Organism: Caenorhabditis elegans
Source: Gene Ontology annotations
Aspect: molecular function
Evidence codes: IEA electronic annotation

Genes annotated directly (3):
- K07E1.1: enables, IEA
- T01D1.4: enables, IEA
- F42F12.4: enables, IEA

GO term: acireductone dioxygenase (Ni2+-requiring) activity
Catalysis of the reaction: 1,2-dihydroxy-5-(methylthio)pent-1-en-3-one + O2 = 3-(methylthio)propanoate + CO + formate.
Identifier: GO:0010308
Parent terms: is a oxidoreductase activity, acting on single donors with incorporation of molecular oxygen, incorporation of two atoms of oxygen
Organism: Homo sapiens
Source: Probes & Drugs

Targets (5):
- ADRA1A (adrenoceptor alpha 1A): biochemical pActivity 5.92
- ADRA1B (adrenoceptor alpha 1B): biochemical pActivity 5.92
- ADRA1D (adrenoceptor alpha 1D): biochemical pActivity 5.92
- GRIN1 (glutamate ionotropic receptor NMDA type subunit 1): biochemical pActivity 5.18; cellular pActivity 5.27
- GRIN2B (glutamate ionotropic receptor NMDA type subunit 2B): biochemical pActivity 5.18; cellular pActivity 5.27

Compound: PD182985
# GO0097371 mdm2 mdm4 family protein binding

Organism: Mus musculus
Source: miEAA, miRWalk GO mature

microRNAs (2):
mmu-miR-15a-5p, mmu-miR-31-5p
Organism: Mus musculus
Source: miEAA, GO Annotations indirect mature

microRNAs (36):
- mmu-miR-5127
- mmu-miR-294-3p
- mmu-miR-129-1-3p
- mmu-miR-291a-5p
- mmu-miR-669m-3p
- mmu-miR-297b-3p
- mmu-miR-466g
- mmu-miR-3064-5p
- mmu-miR-3473d
- mmu-miR-1896
- mmu-miR-466n-3p
- mmu-miR-466a-3p
- mmu-miR-3085-3p
- mmu-miR-129-2-3p
- mmu-miR-467f
- mmu-miR-291a-3p
- mmu-miR-509-5p
- mmu-miR-467g
- mmu-miR-5125
- mmu-miR-291b-5p
- mmu-miR-466e-3p
- mmu-miR-717
- mmu-miR-295-3p
- mmu-miR-3110-5p
- mmu-miR-466l-3p
- mmu-miR-150-5p
- mmu-miR-302b-3p
- mmu-miR-3097-3p
- mmu-miR-541-5p
- mmu-miR-466d-3p
- mmu-miR-105
- mmu-miR-674-5p
- mmu-miR-302d-3p
- mmu-miR-664-3p
- mmu-miR-126a-5p
- mmu-miR-302a-3p

microRNA set: thiamine pyrophosphate binding (GO:0030976)
- SLC27A6: (cell type enhanced, 139.7 nCPM)
- SLC29A1: (cell type enhanced, 278.6 nCPM)
- SLC29A2: (cell type enhanced, 64.0 nCPM)
- SLC29A3 (solute carrier family 29 member 3): (cell type enhanced, 62.1 nCPM)
- SLC2A1: (cell type enhanced, 2979.0 nCPM)
- SLC30A2 (solute carrier family 30 member 2): (cell type enhanced, 117.1 nCPM)
- SLC35B4: (cell type enhanced, 140.1 nCPM)
- SLC38A9: (group enriched, 1294.4 nCPM)
- SLC39A1: (cell type enhanced, 64.6 nCPM)
- SLC3A2: (cell type enhanced, 1124.0 nCPM)
- SLC40A1: (group enriched, 3638.1 nCPM)
- SLC43A2: (cell type enhanced, 102.1 nCPM)
- SLC44A2: (cell type enhanced, 356.1 nCPM)
- SLC49A3: (cell type enhanced, 46.4 nCPM)
- SLC49A4: (cell type enhanced, 589.0 nCPM)
- SLC4A2: (group enriched, 127.0 nCPM)
- SLC52A1: (cell type enriched, 1054.1 nCPM)
- SLC52A3: (cell type enhanced, 80.2 nCPM)
- SLC5A6: (cell type enhanced, 302.3 nCPM)
- SLC66A1: (cell type enhanced, 83.2 nCPM)
- SLC68A1: (cell type enhanced, 58.4 nCPM)
- SLC6A2: (cell type enhanced, 19.9 nCPM)
- SLC6A4: (cell type enhanced, 250.2 nCPM)
- SLCO4A1 (solute carrier organic anion transporter family member 4A1): (cell type enhanced, 362.9 nCPM)
- SMAGP: (cell type enhanced, 1624.2 nCPM)
- SMIM13 (small integral membrane protein 13): (cell type enhanced, 94.7 nCPM)
- SMIM43: (group enriched, 22.6 nCPM)
- SMPDL3A: (cell type enhanced, 168.3 nCPM)
- SMS: (cell type enhanced, 1123.6 nCPM)
- SMYD2: (cell type enhanced, 271.3 nCPM)
- SNAI1: (cell type enhanced, 115.7 nCPM)
- SNRPB: (cell type enhanced, 752.0 nCPM)
- SNRPD1: (cell type enhanced, 638.3 nCPM)
- SOWAHD: (group enriched, 60.8 nCPM)
- SOX14: (group enriched, 25.2 nCPM)
- SP6: (cell type enhanced, 108.3 nCPM)
- SPDYC: (cell type enhanced, 8.4 nCPM)
- SPDYE10: (cell type enhanced, 32.7 nCPM)
- SPESP1-NOX5: (cell type enhanced, 7.3 nCPM)
- SPINT1: (group enriched, 2062.9 nCPM)
- SPIRE2: (cell type enhanced, 147.9 nCPM)
- SPON2: (cell type enhanced, 565.6 nCPM)
- SQLE: (cell type enhanced, 354.0 nCPM)
- SRI: (cell type enhanced, 2163.8 nCPM)
- SRP68: (cell type enhanced, 208.6 nCPM)
- SSR2: (cell type enhanced, 1020.9 nCPM)
- ST3GAL4: (group enriched, 1341.6 nCPM)
- STRA8: (cell type enhanced, 5.9 nCPM)
- STS: (cell type enhanced, 207.4 nCPM)
- SUV39H1: (cell type enhanced, 40.0 nCPM)
- SVEP1: (cell type enhanced, 609.6 nCPM)
- SYDE1: (cell type enriched, 216.3 nCPM)
- TAC3: (cell type enhanced, 23.1 nCPM)
- TACC2: (cell type enhanced, 1526.8 nCPM)
- TAF6: (cell type enhanced, 84.5 nCPM)
- TAGLN2 (transgelin 2): (cell type enhanced, 3047.5 nCPM)
- TARBP2: (cell type enhanced, 57.6 nCPM)
- TBPL1: (cell type enhanced, 324.4 nCPM)
- TBX3: (cell type enhanced, 843.3 nCPM)
- TCAF1: (cell type enhanced, 37.8 nCPM)
- TCEAL9: (cell type enhanced, 1283.0 nCPM)
- TCL1B: (group enriched, 2.5 nCPM)
- TDRP: (cell type enhanced, 506.4 nCPM)
- TEAD3: (cell type enhanced, 268.4 nCPM)
- TENM3: (cell type enhanced, 2024.1 nCPM)
- TET1: (cell type enhanced, 160.3 nCPM)
- TFAP2A: (cell type enhanced, 884.2 nCPM)
- TFAP2C: (cell type enhanced, 129.3 nCPM)
- TFPI: (group enriched, 3874.2 nCPM)
- TFPI2: (cell type enhanced, 2540.6 nCPM)
- TFRC: (cell type enhanced, 710.3 nCPM)
- TGFB1: (cell type enhanced, 828.5 nCPM)
- TGM2: (cell type enhanced, 453.5 nCPM)
- THOC6: (cell type enhanced, 152.4 nCPM)
- TIFA: (cell type enhanced, 120.6 nCPM)
- TIGD2: (cell type enhanced, 49.1 nCPM)
- TIMM17A: (cell type enhanced, 371.0 nCPM)
- TINAGL1: (cell type enriched, 2158.0 nCPM)
- TINCR: (group enriched, 698.0 nCPM)
- TK1: (cell type enhanced, 248.6 nCPM)
- TLX3: (group enriched, 10.7 nCPM)
- TMC1: (cell type enhanced, 145.0 nCPM)
- TMED1: (cell type enhanced, 174.1 nCPM)
- TMED2: (cell type enhanced, 917.5 nCPM)
- TMED9: (cell type enhanced, 1277.9 nCPM)
- TMEM115: (cell type enhanced, 107.0 nCPM)
- TMEM139: (cell type enhanced, 37.2 nCPM)
- TMEM150A (transmembrane protein 150A): (group enriched, 173.2 nCPM)
- TMEM150C: (cell type enhanced, 205.2 nCPM)
- TMEM167A: (cell type enhanced, 429.2 nCPM)
- TMEM40: (cell type enhanced, 1099.7 nCPM)
- TMPRSS13: (cell type enhanced, 30.3 nCPM)
- TMSB10: (cell type enhanced, 17493.9 nCPM)
- TOE1: (cell type enhanced, 45.9 nCPM)
- TOMM34: (cell type enhanced, 163.4 nCPM)
- TOP1: (cell type enhanced, 1442.3 nCPM)
- TOX4: (cell type enhanced, 379.9 nCPM)
- TP53RK: (cell type enhanced, 115.1 nCPM)
- TPM1: (cell type enhanced, 4740.9 nCPM)
- TREML2: (cell type enhanced, 21.5 nCPM)
- TRIAP1: (cell type enhanced, 161.8 nCPM)
- TRIM11: (cell type enhanced, 73.6 nCPM)
- TRIM60: (cell type enhanced, 10.7 nCPM)
- TRIM71 (tripartite motif containing 71): (cell type enhanced, 25.3 nCPM)
- TRIML2: (group enriched, 24.2 nCPM)
- TTC7B: (cell type enhanced, 382.1 nCPM)
- TUBA1B: (cell type enhanced, 3078.9 nCPM)
- TUBA1C: (cell type enhanced, 1578.0 nCPM)
- TUBB6: (cell type enhanced, 829.5 nCPM)
- TUSC3: (cell type enhanced, 1403.9 nCPM)
- TYMP: (cell type enhanced, 378.0 nCPM)
- UBALD1: (cell type enhanced, 154.3 nCPM)
- UBE2A (ubiquitin conjugating enzyme E2 A): (cell type enhanced, 696.7 nCPM)
- UBE2B: (cell type enhanced, 1179.8 nCPM)
- UBE2C: (cell type enhanced, 511.3 nCPM)
- UBE2T: (cell type enhanced, 115.0 nCPM)
- UMPS: (cell type enhanced, 139.8 nCPM)
- USP27X: (cell type enhanced, 57.8 nCPM)
- USP43: (cell type enhanced, 334.7 nCPM)
- VASP: (cell type enhanced, 691.0 nCPM)
- VCP: (cell type enhanced, 721.2 nCPM)
Organism: Canis lupus familiaris
Source: Gene Ontology annotations
Aspect: biological process
Evidence codes: IEA electronic annotation

Genes annotated directly (2):
- OGDH (oxoglutarate dehydrogenase): involved in, IEA
- UQCRQ (ubiquinol-cytochrome c reductase complex III subunit VII): involved in, IEA

Further genes annotated to more specific terms (1):
ZMIZ1

GO term: pyramidal neuron development
The progression of a pyramidal neuron from its initial formation to its mature state.
Identifier: GO:0021860
Parent terms: is a forebrain neuron development; part of pyramidal neuron differentiation
Child terms with annotated genes: pyramidal neuron migration to cerebral cortex (1)
Set: GOBP_RELEASE_OF_CYTOCHROME_C_FROM_MITOCHONDRIA
Species: Mus musculus
Database: MSigDB 2026.2.Mm, GO biological process
Description: release of cytochrome c from mitochondria
Exact source: GO:0001836

Members (67):
- Trp73 (transformation related protein 73)
- Tnfsf10 (tumor necrosis factor (ligand) superfamily, member 10)
- Nol3 (nucleolar protein 3 (apoptosis repressor with CARD domain))
- Trp53 (transformation related protein 53)
- Bok (BCL2-related ovarian killer)
- Bad (BCL2-associated agonist of cell death)
- Bid (BH3 interacting domain death agonist)
- Prkaa2 (protein kinase, AMP-activated, alpha 2 catalytic subunit)
- Mapk9 (mitogen-activated protein kinase 9)
- Wdr35 (WD repeat domain 35)
- Bcl2a1d (B cell leukemia/lymphoma 2 related protein A1d)
- Casp2 (caspase 2)
- Moap1 (modulator of apoptosis 1)
- Atp7a (ATPase, copper transporting, alpha polypeptide)
- Bcl2l1 (BCL2-like 1)
- Pycard (PYD and CARD domain containing)
- Plscr3 (phospholipid scramblase 3)
- Mllt11 (myeloid/lymphoid or mixed-lineage leukemia; translocated to, 11)
- Triap1 (TP53 regulated inhibitor of apoptosis 1)
- Opa1 (OPA1, mitochondrial dynamin like GTPase)
- Ggct (gamma-glutamyl cyclotransferase)
- Psmd10 (proteasome (prosome, macropain) 26S subunit, non-ATPase, 10)
- Pla2g6 (phospholipase A2, group VI)
- Prkaa1 (protein kinase, AMP-activated, alpha 1 catalytic subunit)
- Mfn2 (mitofusin 2)
- Jun (Jun proto-oncogene, AP-1 transcription factor subunit)
- Timm50 (translocase of inner mitochondrial membrane 50)
- Bbc3 (BCL2 binding component 3)
- Bcl2l10 (Bcl2-like 10)
- Fam162a (family with sequence similarity 162, member A)
- Hgf (hepatocyte growth factor)
- Igf1 (insulin-like growth factor 1)
- Plaur (plasminogen activator, urokinase receptor)
- Bax (BCL2-associated X protein)
- Mcl1 (myeloid cell leukemia sequence 1)
- Bik (BCL2-interacting killer)
- Pmaip1 (phorbol-12-myristate-13-acetate-induced protein 1)
- Sfn (stratifin)
- Ghitm (growth hormone inducible transmembrane protein)
- Gpx1 (glutathione peroxidase 1)
- Gzmk (granzyme K)
- Sod2 (superoxide dismutase 2, mitochondrial)
- Bcl2l2 (BCL2-like 2)
- Hrk (harakiri, BCL2 interacting protein (contains only BH3 domain))
- Bcl2a1a (B cell leukemia/lymphoma 2 related protein A1a)
- Cck (cholecystokinin)
- Bak1 (BCL2-antagonist/killer 1)
- Higd1a (HIG1 domain family, member 1A)
- Fas (Fas cell surface death receptor)
- Bnip3 (BCL2/adenovirus E1B interacting protein 3)
- Lmna (lamin A)
- Prelid1 (PRELI domain containing 1)
- Pink1 (PTEN induced putative kinase 1)
- Casp6 (caspase 6)
- Arrb2 (arrestin, beta 2)
- Gper1 (G protein-coupled estrogen receptor 1)
- Fzd9 (frizzled class receptor 9)
- Fxn (frataxin)
- Smad3 (SMAD family member 3)
- Ppif (peptidylprolyl isomerase F (cyclophilin F))
- Bcl2 (B cell leukemia/lymphoma 2)
- Bcl2l11 (BCL2 like 11)
- Akt1 (Akt serine/threonine kinase 1)
- Bmf (BCL2 modifying factor)
- Prkn (parkin RBR E3 ubiquitin protein ligase)
- Parl (presenilin associated, rhomboid-like)
- Mmp9 (matrix metallopeptidase 9)
Organism: Homo sapiens
Source: Harmonizome dataset HMDB Metabolites of Enzymes
Set type: metabolite
Association: protein-metabolite associations by manual literature curation
Measurement: association by literature curation

Genes (42):
ABHD4, ATP10A, ATP10B, ATP10D, ATP11A, ATP11B, ATP11C, ATP8A1, ATP8A2, ATP8B1, ATP8B2, ATP8B3, ATP8B4, ATP9A, CEPT1, NAPEPLD, PEBP1, PEBP4, PEMT, PISD, PLA2G10, PLA2G12B, PLA2G1B, PLA2G2D, PLA2G2E,
PLA2G2F, PLA2G3, PLA2G4A, PLA2G4B, PLA2G5, PLA2G6, PLD1, PLD2, PLD3, PLD4, PLSCR1, PLSCR2, PLSCR3, PLSCR4, PLSCR5, PLTP, SELENOI

Set: PE(16:0/14:0)
Link: http://www.hmdb.ca/metabolites/HMDB08920
Organism: Homo sapiens
Source: Gene Ontology annotations
Aspect: molecular function
Evidence codes: IMP mutant phenotype

Genes annotated directly (1):
- WAPL (WAPL cohesin release factor): enables, IMP PMID:17113138

GO term: ATP-dependent protein-DNA unloader activity
Facilitating the removal of a protein or protein complex from a DNA molecule driven by ATP hydrolysis. This can be achieved for example by introducing non-canonical DNA structures or generating torque to directly inhibit a protein-DNA binding interaction.
Identifier: GO:0140083
Synonyms: ATP-dependent protein-DNA unloading activity; protein-DNA unloading ATPase activity
Parent terms: is a ATP-dependent activity, acting on DNA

■ YOUR GOAL
When you reach the line in the material above that holds "- SMPDL3A: (cell type enhanced, 168.3 nCPM)", begin reproducing lines exactly, and stop after the line that holds "- TAC3: (cell type enhanced, 23.1 nCPM)".

■ OUTPUT OF THE TASK
- SMPDL3A: (cell type enhanced, 168.3 nCPM)
- SMS: (cell type enhanced, 1123.6 nCPM)
- SMYD2: (cell type enhanced, 271.3 nCPM)
- SNAI1: (cell type enhanced, 115.7 nCPM)
- SNRPB: (cell type enhanced, 752.0 nCPM)
- SNRPD1: (cell type enhanced, 638.3 nCPM)
- SOWAHD: (group enriched, 60.8 nCPM)
- SOX14: (group enriched, 25.2 nCPM)
- SP6: (cell type enhanced, 108.3 nCPM)
- SPDYC: (cell type enhanced, 8.4 nCPM)
- SPDYE10: (cell type enhanced, 32.7 nCPM)
- SPESP1-NOX5: (cell type enhanced, 7.3 nCPM)
- SPINT1: (group enriched, 2062.9 nCPM)
- SPIRE2: (cell type enhanced, 147.9 nCPM)
- SPON2: (cell type enhanced, 565.6 nCPM)
- SQLE: (cell type enhanced, 354.0 nCPM)
- SRI: (cell type enhanced, 2163.8 nCPM)
- SRP68: (cell type enhanced, 208.6 nCPM)
- SSR2: (cell type enhanced, 1020.9 nCPM)
- ST3GAL4: (group enriched, 1341.6 nCPM)
- STRA8: (cell type enhanced, 5.9 nCPM)
- STS: (cell type enhanced, 207.4 nCPM)
- SUV39H1: (cell type enhanced, 40.0 nCPM)
- SVEP1: (cell type enhanced, 609.6 nCPM)
- SYDE1: (cell type enriched, 216.3 nCPM)
- TAC3: (cell type enhanced, 23.1 nCPM)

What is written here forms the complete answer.